As one of the country's largest landowners, the Trust wants to play its part in addressing the dramatic slump in British species and improve soil quality and water quality in the countryside.

The conservation charity, which was set up to protect places of natural beauty, hopes to create and restore 'priority habitats', areas identified by the government as threatened and in need of conservation support.

Farming will remain vital to the Trust's approach to countryside management and the charity will work in partnership with tenant farmers to see how they can help deliver nature-rich, productive, fertile landscapes which are good for wildlife and good for farming.

Many of the Trust's 1,500 farm tenants are already farming in a way which benefits wildlife.

The charity said that it wanted to discuss, listen and learn from them and other groups as it explores how nature-friendly measures could be introduced or enhanced across all of its farmed land.

The aim is that at least 50 per cent of farmland will be 'nature-friendly' by 2025, with protected hedgerows, field margins, ponds, woodland and other habitats allowing plants and animals to thrive.

Peter Nixon, director of conservation of the National Trust, said: "Our charity was founded to protect our natural heritage and we believe we should be playing an active role in reviving it by doing what we can on our own land.

“Nature has been squeezed out to the margins for far too long.
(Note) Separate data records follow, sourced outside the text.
VMA21, LINC01671, C3orf86P, TTLL12, AL035420.3, MMP24, AL031432.3, LINC01169, ZNF587, FYB1, PDGFB, RGS18, ENSG00000237888, RANBP6, PROC, REXO1, RAB10, TM4SF5, SLC9A7P1, ARRDC2, SYF2, TTC5, ADCY4, GALT, ENSG00000229473,
IGF2BP2-AS1, ZBTB3, AK4, VPS41, SEPTIN7P2, ENSG00000278487, AL136309.4, NKX6-3, ENSG00000176659, APC2, B4GAT1-DT, C8G, UBALD2, ENSG00000273137, YIPF3, GYS2, CTNNA1-AS1, ENSG00000279073, STARD3NL, PER3, KIF2C, CLSTN2, XRCC4, IFIT1, SEMA6D,
H1-10, AC004637.1, OAT, C19orf12, RNA5SP242, IFNGR1, DLG2, TNFSF10, SELENOK, AC015712.1, ZNF295-AS1, NETO1, COQ9, AC242426.2, TTLL3, STXBP5-AS1, INTU, ENSG00000254779, QSOX1, EN2-DT, ZBED8, PDK2, GPR179, MR1, LTBP1,
SLC36A3, DAXX, ATP6V1D, NFKBIZ, ZNF793, ING2-DT, MRPL2, LOC729732, SEMA6A, UGT2A3, ENSG00000270419, LOC100287290, ZNF556, RPL13AP27, RPL37A-DT, KRT18P59, GINS2, PRDM9, EFNB1, MYH7B, GAB2, CRYZ, LINC03146, ADIPOR1, CCDC32,
RPN1, VWA8-AS1, Z93241.1, ENSG00000259687, ADGRD1, ENSG00000246323, CHST8, TOB1, ENSG00000150526, GGH, LOC105274304, UQCC4, FOXO1, MRPL22, HNRNPU, PDCD4, CDK10, MIR548AW, ARCN1, H2AC7, CDK11B, ARF3, MCM8, AC018761.1, E2F8,
AL133343.1, RNA5SP200, SPATA32, USHBP1, ENSG00000226330, ENSG00000282870, OTUD4, ENSG00000230091, C1QTNF1, FAM20A, BIRC7, MIR3178, SLC25A35, PPP4R3B, DUSP2, PRKCH, ENSG00000064489, ANO10, SRSF11, SGF29, ENSG00000262352, FAM50B, MTTP, GRTP1, ANG,
RNF122, PIGK, LINC02226, PRPS1, MT-ND6, ENSG00000215177, BCAP31, PALS2, ACTR3B, AL050403.2, ENSG00000226664, RPS5, TXNDC11, ENSG00000252211, IRGQ, STARD9, ENSG00000257488, DDX59, MRPS9-AS1, AC021678.2, RN7SKP168, ERN1, IQSEC3, CFAP97P1, MTND3P25,
H2BC4, SNORA48, DGKI, ADAMTS7, ZFY, AC090193.1, RNU7-54P, ENSG00000254554, LOC124904671, MTRFR, GEMIN7, AC079352.1, EIF2AK3, AL135818.2, FBXO6, LACTB2, MARCHF9, CTDP1-DT, ENSG00000276185, GPSM1, LDLRAD3, PRND, TRAK1, XAB2, MAPKBP1,
PPP5C, TIGD4, NASP, TIMM44, AL583810.2, AC020891.2, CCR7, MAPK12, COL2A1, ZBTB24, LINC00941, CLPTM1, LOC196469, TMEM147-AS1, ENSG00000242797, OCIAD1, DPEP2, MMP25, IFT57, ZNF66, CXCL12, COX14, ENSG00000232202, DIP2B, SARM1,
AC010319.5, AC003991.1, RPUSD1, HIST1H3B, FDX1, HOXC4, BMP1, AC018521.7, NR4A3, ORM2, S100P, NSMCE4A, NUMA1, PAPSS1, FOXD1, ASAP1, BRWD3, ZHX1, UBN1, RYR2, ENSG00000283430, RPSAP54, GLG1, RPP25, FLCN,
CCDC74A, IPO8P1, CHAF1A, AF131216.4, TAPT1-AS1, ZNF786, TMEM70, GPR78, PHYKPL, HSD17B4, MZB1, C2CD2L, AL844908.2, CYB561A3, MEIS1, NBEAL1, PGAP3, ENSG00000276116, AC124067.4, MAL2, TGIF1, DR1, ECPAS, CRACR2A, SEZ6L2,
ENSG00000259079, EPHA4, LONP1, ZNF407, AZGP1, AC006449.2, ENSG00000259054, LSM8, ENSG00000261147, ENSG00000273571, MIR219A1, EP300, PTPRC, RILPL2, LINC00862, FBLN2, MED4, ASTE1, PCSK4, ENSG00000237655, LINC01260, CEP63, TP53BP2, DYRK1B, IGHV7-34-1,
ENSG00000224418, RPL23AP8, MTND1P15, ENSG00000233492, TDRD7, ENSG00000259826, FBXO43, DDX50, RSPH4A, IRAK1, MIR4513, EMC1, LOC105375614, ZNF780A, TNIP2, CD79A, RNU2-17P, SUSD2, ENSG00000271025, METTL15, AL355870.1, IL15RA, KARS1, WNK1, RASSF3-AS1,
POPDC1, ATG16L2, MME, HSPA2-AS1, SEC61B, CELSR3, AC015849.2, COX6B1, ATP23, MRPL12, RIC8A, CUEDC2, STIL, LINC01082, CRHR1, BCKDHB, OSBPL3, RPSAP31, ENSG00000239523, CD19, PLEKHA5, GPR176-DT, GLDN, MT-TR, MIR584,
VWA7, OR7A19P, ENSG00000142539, PTPN6, ENSG00000116957, CRTC2, ZXDC, FAM161B, ENSG00000275944, ATP5MC1, ANGPTL1, ENSG00000267001, FTH1P29, MYO1E, H4C11, PRKACA, STKLD1, RCN2, PXN-AS1, KRT7-AS, DICER1-AS1, CMPK2, SEC22C, ENSG00000234695, PYCARD,
# protein insertion into ER membrane by stop-transfer membrane-anchor sequence

Organism: Schizosaccharomyces pombe
Source: Gene Ontology annotations
Aspect: biological process
Evidence codes: IBA biological aspect of ancestor

A process of protein insertion into the endoplasmic reticulum (ER) membrane in which stop-transfer membrane-anchor sequences become an ER membrane spanning helix.

Genes annotated directly (1):
- emc1 (protein Emc1): involved in, IBA

Identifier: GO:0045050
Synonyms: protein insertion into endoplasmic reticulum membrane by stop-transfer membrane-anchor sequence; protein insertion into ER membrane, stop-transfer membrane-anchor sequence mediated; protein-endoplasmic reticulum insertion by stop-transfer membrane-anchor sequence; protein-ER insertion by stop-transfer membrane-anchor sequence; stop-transfer membrane-anchor sequence mediated protein insertion into ER membrane
Parent terms: is a protein insertion into ER membrane
ZNF146
Homo sapiens, miEAA, NPInter mature

microRNAs (38):
hsa-miR-1200, hsa-miR-1205, hsa-miR-1206, hsa-miR-130a-3p, hsa-miR-130b-3p, hsa-miR-140-3p, hsa-miR-149-3p, hsa-miR-153-3p, hsa-miR-16-2-3p, hsa-miR-193a-3p, hsa-miR-195-3p, hsa-miR-216b-5p, hsa-miR-3152-3p, hsa-miR-32-3p, hsa-miR-326, hsa-miR-330-3p, hsa-miR-4294, hsa-miR-4307, hsa-miR-432-3p, hsa-miR-4325, hsa-miR-452-3p, hsa-miR-495-3p, hsa-miR-511-5p, hsa-miR-518c-3p, hsa-miR-548h-5p,
hsa-miR-548j-5p, hsa-miR-548w, hsa-miR-576-3p, hsa-miR-578, hsa-miR-586, hsa-miR-587, hsa-miR-591, hsa-miR-615-3p, hsa-miR-643, hsa-miR-657, hsa-miR-708-3p, hsa-miR-767-3p, hsa-miR-924
Organism: Drosophila melanogaster
Source: Gene Ontology annotations
Aspect: cellular component
Evidence codes: IBA biological aspect of ancestor; IDA direct assay

Genes annotated directly (1):
- CCDC151 (Coiled-coil domain containing protein 151): is active in, IBA | located in, IDA PMID:24067530

GO term: ciliary tip
Part of the cilium where the axoneme ends. The ciliary tip has been implicated in ciliary assembly and disassembly, as well as signal transduction.
Identifier: GO:0097542
Synonyms: cilial tip; cilium tip; flagellar tip; flagellum tip
Parent terms: is a cellular anatomical structure; part of cilium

We want to help bring it back to the heart of our countryside.

"Despite the battering it’s taken over many decades, nature has an incredible ability to rejuvenate and revive if given the conditions to thrive.

“Birds such as the cuckoo, lapwing and curlew are part of the fabric of our rural heritage. But they’ve virtually disappeared from the countryside.

"We want to see them return to the fields, woods and meadows again, along with other wildlife which was once common and is now rare.”

Alex Raeder, natural environment lead for the National Trust in the South West said: "25,000 hectares equates to about 10 per cent of the Trusts national landholding.

"In the South West we have an ambition to create at least 5000 hectares of new habitat by 2025 which we believe will have a major impact on the environment and wildlife of the South West.

"We envisage that a great deal of this new habitat will be created, in consultation with our farm tenants and other stakeholders, on the coastline of the region.

"This represents the continuation of work that we have undertaken for many years to restore habitats for people and wildlife on the Coast but we now need to do this with a renewed urgency given the state of the nation’s wildlife.

"In addition to our work on the coast there are some fantastic opportunities and projects already underway inland, for example the restoration of species rich chalk grasslands around Stonehenge and our partnership with the Woodland Trust in the Teign Valley of Dartmoor National Park to restore native broadleaved trees in extensive areas of conifer woodland on sites that were once ancient Oak woodland."